Hoehn has even inserted her passion of embracing everyday examples of awesome into her curriculum with both classes. She asks them to look inside themselves and think about the word that most represents who they are, and the three words that back up that assertion. She encourages them to engage in random acts of awesome, and to tweet about awesome things that happen to them. "Awesome is a state of mind. It's believing in the possibilities," said Hoehn. "We are educating the future. These students will be the next generation's world leaders. They will be the future politicians, musicians, business leaders and teachers. It is a huge responsibility. But it is also very exciting."
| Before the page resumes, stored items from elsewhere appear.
MNXR154009: Conversion of 4-hydroxy-atorvastatin-lactone to its acid form in hepatocytes

Reaction: para-hydroxyatorvastatin (MNXM159201) = 4-hydroxy-atorvastatin-lactone / para-hydroxy-atorvastatin lactone (MNXM744449) + H2O (WATER)
Mass and charge balanced.
Compounds:
- para-hydroxyatorvastatin (MNXM159201; chebi:168285), C33H35FN2O6, charge 0, SMILES CC(C)C1=C(C(=O)NC2=CC=C(O)C=C2)C(C2=CC=CC=C2)=C(C2=CC=C(F)C=C2)N1CCC(O)CC(O)CC(=O)O
- 4-hydroxy-atorvastatin-lactone / para-hydroxy-atorvastatin lactone (MNXM744449; biggM:4hatvlac), C33H33FN2O5, charge 0, SMILES CC(C)C1=C(C(=O)NC2=CC=C(O)C=C2)C(C2=CC=CC=C2)=C(C2=CC=C(F)C=C2)N1CCC1CC(O)CC(=O)O1
- H2O (WATER; mnx:WATER), H2O, charge 0, SMILES [H]O[H]

The same reaction in each source database:
- BiGG 4HATVACIDhc (Conversion of 4-hydroxy-atorvastatin-lactone to its acid form in hepatocytes): H+ + 4-hydroxy-atorvastatin-acid / para-hydroxy-atorvastatin acid = H2O H2O + 4-hydroxy-atorvastatin-lactone / para-hydroxy-atorvastatin lactone
- VMH 4HATVACIDhc: Water + 4-hydroxy-atorvastatin-lactone / para-hydroxy-atorvastatin lactone => h + 4-hydroxy-atorvastatin-acid / para-hydroxy-atorvastatin acid
Organism: Homo sapiens
Source: PhosphoSitePlus regulatory sites

Modified sites with a known effect (2):
- S2623 phosphorylation: KSSSSRGsSYSSIPK | function: protein stabilization | PMID 28028127
- S2624 phosphorylation: SSSSRGSsYSSIPKF | function: protein stabilization | PMID 28028127

Protein: FLNC (filamin C)
Protein type: Cytoskeletal; Motility/polarity/chemotaxis
UniProt: Q14315
MNXR135971: Phospholipase A2 (phosphatidylethanolamine, n-C18:1) (periplasm)

Reaction: phosphatidylethanolamine dioctadec-11-enoyl + H2O = octadecenoate + L-2-Lysophosphatidylethanolamine
Not balanced or not checked.
EC numbers: 3.1.1.4 (phospholipase A2)

The same reaction in each source database:
- ModelSEED rxn09157 (Phospholipase A2 (phosphatidylethanolamine, n-C18:1) (periplasm); PLIPA2E181pp; Phospholipase A2 (phosphatidylethanolamine, n-C18:1)): H2O + phosphatidylethanolamine dioctadec-11-enoyl = H+ + L-2-Lysophosphatidylethanolamine + octadecenoate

In her cozy office, with a perfect view of the Cone, is her "Awesome Every Day" jar. In it, she has begun collecting random things that happen that made her day awesome. The slip of paper might describe how she felt when a co-worker bought her a cup of coffee, or a reflection on the New Year's Day hike she took when it was 60 degrees. She intended to look back in her jar at the end of the year to reflect on the good things that happened. She decided it was worth opening up to her students and co-workers so that they too can share those awesome things that happen to them every day, encouraging them to drop a slip of paper in her jar, send it to her via campus mail or through an email, via Social Media or text. "If I have to get a bigger jar, that's a good thing," she said. At the end of the year,

Hoehn plans to do an art installation with the collected submissions in her jar, and the help of art faculty."I know it sounds crazy, and a little out there, but how awesome will it be to celebrate with each other all of the awesome things that happened to each of us in 2017," she said.